INPUT DATA Start Marker

One subsystem of Model Exported from COBRA Toolbox (hongzhonglu/yeast_GEM_multi_omics_analysis), a genome-scale metabolic model of Saccharomyces cerevisiae S288C: 10 reactions and 10 genes.

- 2-dehydropantoate + H+ + NADPH -> (R)-pantoate + NADP(+) in the cytoplasm. 2-dehydropantoate 2-reductase, encoded by PAN5.
- (R)-pantoate + ATP + beta-alanine -> (R)-pantothenate + AMP + diphosphate + H+ in the cytoplasm. pantothenate synthase, encoded by PAN6.
- (R)-pantothenate + ATP -> (R)-4'-phosphopantothenic acid + ADP + H+ in the cytoplasm. pantothenate kinase, encoded by CAB1.
- (R)-4'-phosphopantothenic acid + CTP + L-cysteine -> CMP + diphosphate + H+ + N-[(R)-4-phosphonopantothenoyl]-L-cysteine in the cytoplasm. phosphopantothenate-cysteine ligase, encoded by CAB2.
- H+ + N-[(R)-4-phosphonopantothenoyl]-L-cysteine -> CO2 + pantetheine 4'-phosphate in the cytoplasm. phosphopantothenoylcysteine decarboxylase, encoded by CAB3 and SIS2 and VHS3.
- ATP + H+ + pantetheine 4'-phosphate -> 3'-dephospho-CoA + diphosphate in the cytoplasm. pantetheine-phosphate adenylyltransferase, encoded by CAB4.
- 3'-dephospho-CoA + ATP -> ADP + CoA + H+ in the cytoplasm. dephospho-CoA kinase, encoded by CAB5.
- 3-methyl-2-oxobutanoate + 5,10-methylenetetrahydrofolate + H2O -> 2-dehydropantoate + THF in the cytoplasm. 3-methyl-2-oxobutanoate hydroxymethyltransferase, encoded by ECM31.
- ATP + H+ + pantetheine 4'-phosphate -> 3'-dephospho-CoA + diphosphate in the cytoplasm. panthetheine-phosphate adenylyltransferase, no gene assigned.
- 3'-dephospho-CoA + ATP -> ADP + CoA + H+ in the cytoplasm. dephospho-CoA kinase, encoded by CAB5.

Genes: PAN5, ECM31, CAB5, CAB4, CAB1, PAN6, CAB2, CAB3, SIS2, VHS3

Subsystem: Pantothenate and coa biosynthesis
Generated by homology with MetaCyc database (JunGeng/Microbiota-D3): flavin biosynthesis I (bacteria and plants)
Organism: Thomasclavelia ramosa DSM 1402
3 reactions and 2 genes.

1. 5-amino-6-(5-phospho-D-ribitylamino)uracil phosphatase (RIBOPHOSPHAT-RXN), EC 3.1.3.104
   5-amino-6-(5-phospho-D-ribitylamino)uracil + H2O -> 5-amino-6-(D-ribitylamino)uracil + phosphate  (system)
   Genes: I6I62_RS04440 [WP_003537606.1]

2. riboflavin kinase (RIBOFLAVINKIN-RXN), EC 2.7.1.26
   ATP + riboflavin -> ADP + FMN + H+  (system)
   Genes: I6I62_RS05955 [WP_003538195.1]

3. FAD synthetase;FMN adenylyltransferase (FADSYN-RXN), EC 2.7.7.2
   ATP + FMN + H+ -> FAD + diphosphate  (system)
   Genes: I6I62_RS05955 [WP_003538195.1]
Pathway: Streptomycin biosynthesis - Campylobacter jejuni subsp. jejuni 00-2425
KEGG pathway cjei00521
Organism: Campylobacter jejuni subsp. jejuni 00-2425 (Prokaryotes > Bacteria > Campylobacterota > Campylobacter)
Class: Metabolism > Biosynthesis of other secondary metabolites

Streptomycin is an aminocyclitol-aminoglycoside antibiotic produced by Streptomyces griseus. Streptomycin consists of aminocyclitol (streptidine), 6-deoxyhexose (streptose), and N-methyl-L-glucosamine moieties, which are formed by independent biosynthetic pathways. All of the moieties are derived from D-glucose. The streptidine moiety is synthesized via myo-inositol, which is then oxidized at C-1 and transaminated to give scyllo-inosamine. After phosphorylation, the compound is transamidinated by arginine. The same procedure is repeated at the C-3 position. The streptose moiety is made from D-glucose via a dTDP-glucose pathway. The exact biosynthetic route for the N-methyl-L-glucosamine moiety is unknown, though the biosynthetic gene cluster have been proposed.

## Reactions
- dTDP-4-oxo-6-deoxy-D-glucose <=> dTDP-4-dehydro-beta-L-rhamnose (R06514, EC 5.1.3.13). Catalysed by dTDP-4-dehydrorhamnose 3,5-epimerase: N135_01522.
- D-Glucose 1-phosphate <=> D-Glucose 6-phosphate (R08639, EC 5.4.2.2). Catalysed by phosphomannomutase / phosphoglucomutase: N135_01496.
- 1D-myo-Inositol 3-phosphate => myo-Inositol. 1D-myo-Inositol 3-phosphate + H2O <=> myo-Inositol + Orthophosphate (R01187, EC 3.1.3.25). Catalysed by myo-inositol-1(or 4)-monophosphatase: N135_00128.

INPUT DATA End Marker

Could you restate every entry above word for word?

One subsystem of Model Exported from COBRA Toolbox (hongzhonglu/yeast_GEM_multi_omics_analysis), a genome-scale metabolic model of Saccharomyces cerevisiae S288C: 10 reactions and 10 genes.

- 2-dehydropantoate + H+ + NADPH -> (R)-pantoate + NADP(+) in the cytoplasm. 2-dehydropantoate 2-reductase, encoded by PAN5.
- (R)-pantoate + ATP + beta-alanine -> (R)-pantothenate + AMP + diphosphate + H+ in the cytoplasm. pantothenate synthase, encoded by PAN6.
- (R)-pantothenate + ATP -> (R)-4'-phosphopantothenic acid + ADP + H+ in the cytoplasm. pantothenate kinase, encoded by CAB1.
- (R)-4'-phosphopantothenic acid + CTP + L-cysteine -> CMP + diphosphate + H+ + N-[(R)-4-phosphonopantothenoyl]-L-cysteine in the cytoplasm. phosphopantothenate-cysteine ligase, encoded by CAB2.
- H+ + N-[(R)-4-phosphonopantothenoyl]-L-cysteine -> CO2 + pantetheine 4'-phosphate in the cytoplasm. phosphopantothenoylcysteine decarboxylase, encoded by CAB3 and SIS2 and VHS3.
- ATP + H+ + pantetheine 4'-phosphate -> 3'-dephospho-CoA + diphosphate in the cytoplasm. pantetheine-phosphate adenylyltransferase, encoded by CAB4.
- 3'-dephospho-CoA + ATP -> ADP + CoA + H+ in the cytoplasm. dephospho-CoA kinase, encoded by CAB5.
- 3-methyl-2-oxobutanoate + 5,10-methylenetetrahydrofolate + H2O -> 2-dehydropantoate + THF in the cytoplasm. 3-methyl-2-oxobutanoate hydroxymethyltransferase, encoded by ECM31.
- ATP + H+ + pantetheine 4'-phosphate -> 3'-dephospho-CoA + diphosphate in the cytoplasm. panthetheine-phosphate adenylyltransferase, no gene assigned.
- 3'-dephospho-CoA + ATP -> ADP + CoA + H+ in the cytoplasm. dephospho-CoA kinase, encoded by CAB5.

Genes: PAN5, ECM31, CAB5, CAB4, CAB1, PAN6, CAB2, CAB3, SIS2, VHS3

Subsystem: Pantothenate and coa biosynthesis
Generated by homology with MetaCyc database (JunGeng/Microbiota-D3): flavin biosynthesis I (bacteria and plants)
Organism: Thomasclavelia ramosa DSM 1402
3 reactions and 2 genes.

1. 5-amino-6-(5-phospho-D-ribitylamino)uracil phosphatase (RIBOPHOSPHAT-RXN), EC 3.1.3.104
   5-amino-6-(5-phospho-D-ribitylamino)uracil + H2O -> 5-amino-6-(D-ribitylamino)uracil + phosphate  (system)
   Genes: I6I62_RS04440 [WP_003537606.1]

2. riboflavin kinase (RIBOFLAVINKIN-RXN), EC 2.7.1.26
   ATP + riboflavin -> ADP + FMN + H+  (system)
   Genes: I6I62_RS05955 [WP_003538195.1]

3. FAD synthetase;FMN adenylyltransferase (FADSYN-RXN), EC 2.7.7.2
   ATP + FMN + H+ -> FAD + diphosphate  (system)
   Genes: I6I62_RS05955 [WP_003538195.1]
Pathway: Streptomycin biosynthesis - Campylobacter jejuni subsp. jejuni 00-2425
KEGG pathway cjei00521
Organism: Campylobacter jejuni subsp. jejuni 00-2425 (Prokaryotes > Bacteria > Campylobacterota > Campylobacter)
Class: Metabolism > Biosynthesis of other secondary metabolites

Streptomycin is an aminocyclitol-aminoglycoside antibiotic produced by Streptomyces griseus. Streptomycin consists of aminocyclitol (streptidine), 6-deoxyhexose (streptose), and N-methyl-L-glucosamine moieties, which are formed by independent biosynthetic pathways. All of the moieties are derived from D-glucose. The streptidine moiety is synthesized via myo-inositol, which is then oxidized at C-1 and transaminated to give scyllo-inosamine. After phosphorylation, the compound is transamidinated by arginine. The same procedure is repeated at the C-3 position. The streptose moiety is made from D-glucose via a dTDP-glucose pathway. The exact biosynthetic route for the N-methyl-L-glucosamine moiety is unknown, though the biosynthetic gene cluster have been proposed.

## Reactions
- dTDP-4-oxo-6-deoxy-D-glucose <=> dTDP-4-dehydro-beta-L-rhamnose (R06514, EC 5.1.3.13). Catalysed by dTDP-4-dehydrorhamnose 3,5-epimerase: N135_01522.
- D-Glucose 1-phosphate <=> D-Glucose 6-phosphate (R08639, EC 5.4.2.2). Catalysed by phosphomannomutase / phosphoglucomutase: N135_01496.
- 1D-myo-Inositol 3-phosphate => myo-Inositol. 1D-myo-Inositol 3-phosphate + H2O <=> myo-Inositol + Orthophosphate (R01187, EC 3.1.3.25). Catalysed by myo-inositol-1(or 4)-monophosphatase: N135_00128.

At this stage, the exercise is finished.